*** Task inputs Section Begins ***
Pathway: L-valine biosynthesis
Organism: Synechococcus sp. (strain CC9902)

Class: Amino-acid biosynthesis

Sub-pathway: L-valine from pyruvate
Step 2 of 4: Ketol-acid reductoisomerase (NADP(+)), gene ilvC (Syncc9902_1550), UniProt Q3AVC2, EC 1.1.1.86
  (2R)-2,3-dihydroxy-3-methylbutanoate + NADP(+) = (2S)-2-acetolactate + NADPH + H(+) [RHEA:22068]
  (2R,3R)-2,3-dihydroxy-3-methylpentanoate + NADP(+) = (S)-2-ethyl-2-hydroxy-3-oxobutanoate + NADPH + H(+) [RHEA:13493]
  Cofactors: Mg(2+)
  Function: Involved in the biosynthesis of branched-chain amino acids (BCAA). Catalyzes an alkyl-migration followed by a ketol-acid reduction of (S)-2-acetolactate (S2AL) to yield (R)-2,3-dihydroxy-isovalerate. In the isomerase reaction, S2AL is rearranged via a Mg-dependent methyl migration to produce 3-hydroxy-3-methyl-2-ketobutyrate (HMKB). In the reductase reaction, this 2-ketoacid undergoes a metal-dependent reduction by NADPH to yield (R)-2,3-dihydroxy-isovalerate.
  Evidence for the pathway: by sequence model
Step 3 of 4: Dihydroxy-acid dehydratase, gene ilvD (Syncc9902_1222), UniProt Q3AXL0, EC 4.2.1.9
  (2R)-2,3-dihydroxy-3-methylbutanoate => 3-methyl-2-oxobutanoate + H2O [RHEA:24809]
  (2R,3R)-2,3-dihydroxy-3-methylpentanoate => (S)-3-methyl-2-oxopentanoate + H2O [RHEA:27694]
  Cofactors: [2Fe-2S] cluster, Mg(2+)
  Evidence for the pathway: by sequence model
*** Task inputs Section Ends ***
■ Activity ■
Find every line in the records that uses the string "methylbutanoate", then copy it.

■ Output below ■
  (2R)-2,3-dihydroxy-3-methylbutanoate + NADP(+) = (2S)-2-acetolactate + NADPH + H(+) [RHEA:22068]
  (2R)-2,3-dihydroxy-3-methylbutanoate => 3-methyl-2-oxobutanoate + H2O [RHEA:24809]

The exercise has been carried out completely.